6-3.ホワイトゴールドとプラチナはどっちがおすすめ?
どちらも上品な白い輝きを楽しめる素材ですが、選ぶ基準はライフスタイルや好みによります。耐久性を重視するならプラチナ、軽やかな着け心地やデザイン性を求めるならホワイトゴールドがおすすめです。ホワイトゴールドはバリエーションが豊富で、カジュアルにも合わせやすい点が魅力。プラチナは変色しにくく、長期的にメンテナンスが少なく済むというメリットがあります。
6-4.ホワイトゴールドの経年劣化を防ぐには?
日々のケアと適切な保管が何より大切です。 使用後は柔らかい布で汚れを拭き取り、湿気を避けて保管するだけでも十分効果があります。また、温泉やプールなど変色を促進する環境では外すことも忘れないようにしましょう。数年ごとのクリーニングや再メッキを取り入れれば、長く美しい状態を保てます。
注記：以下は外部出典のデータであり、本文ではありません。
Organism: Sorghum bicolor
Source: MapMan bin assignment (PLAZA 5.0)

Component MED2/MED29/MED32 (1):
LOC8055737

Component MED3/MED27 (1):
- LOC8074500 (mediator of RNA polymerase II transcription subunit 27)

Component MED5/MED24/MED33 (3):
- LOC8069095 (mediator of RNA polymerase II transcription subunit 33A)
- LOC8080949 (mediator of RNA polymerase II transcription subunit 33A)
- LOC8078567 (mediator of RNA polymerase II transcription subunit 33A)

Component MED14 (2):
LOC8067996, LOC8063476

Component MED15 (2):
LOC8054823, LOC8080278

Component MED16 (1):
LOC8065800

Component MED23 (1):
LOC8077684

MapMan bin: RNA biosynthesis > RNA polymerase II-dependent transcription > transcription co-activation > MEDIATOR complex > tail module
Identifier: 15.3.4.4.3
Parent terms: is a RNA biosynthesis > RNA polymerase II-dependent transcription > transcription co-activation > MEDIATOR complex
Child terms with annotated genes: RNA biosynthesis > RNA polymerase II-dependent transcription > transcription co-activation > MEDIATOR complex > tail module > component MED2/MED29/MED32 (1); RNA biosynthesis > RNA polymerase II-dependent transcription > transcription co-activation > MEDIATOR complex > tail module > component MED3/MED27 (1); RNA biosynthesis > RNA polymerase II-dependent transcription > transcription co-activation > MEDIATOR complex > tail module > component MED5/MED24/MED33 (3); RNA biosynthesis > RNA polymerase II-dependent transcription > transcription co-activation > MEDIATOR complex > tail module > component MED14 (2); RNA biosynthesis > RNA polymerase II-dependent transcription > transcription co-activation > MEDIATOR complex > tail module > component MED15 (2); RNA biosynthesis > RNA polymerase II-dependent transcription > transcription co-activation > MEDIATOR complex > tail module > component MED16 (1); RNA biosynthesis > RNA polymerase II-dependent transcription > transcription co-activation > MEDIATOR complex > tail module > component MED23 (1)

6-5.ティファニーやカルティエのホワイトゴールドも変色しますか?
もちろん、高級ブランドのホワイトゴールドであっても変色する可能性はあります。ブランドによって割金の配合やメッキの厚さが異なるため、変色の進み方には差がありますが、使用環境による影響は避けられません。ティファニーやカルティエのようなブランドジュエリーも、定期的なケアや専門店でのメンテナンスを行うことで、美しい輝きを長く楽しむことができます。
7.まとめ
ホワイトゴールドは、その上品な輝きから、老若男女問わず幅広く支持されている素材です。しかし、ロジウムメッキの摩耗や割金の酸化、日常の汚れによって少しずつ変色してしまうことは避けられません。だからこそ、使用後に柔らかい布で拭く、定期的に中性洗剤で洗浄する、湿気を避けて保管するなど、持続的な輝きのためにも日常的なケアが欠かせません。
万が一変色してしまった場合でも、ロジウムメッキの再加工によって美しい輝きを取り戻すことが可能です。また、ホワイトゴールドだけでなく、イエローゴールドやピンクゴールド、シルバーなど他の素材も変色のリスクがあるため、素材ごとの特徴を知っておくことも大切です。
正しい知識とお手入れを心がけることで、ホワイトゴールドのジュエリーは長く、そして美しく楽しむことができます。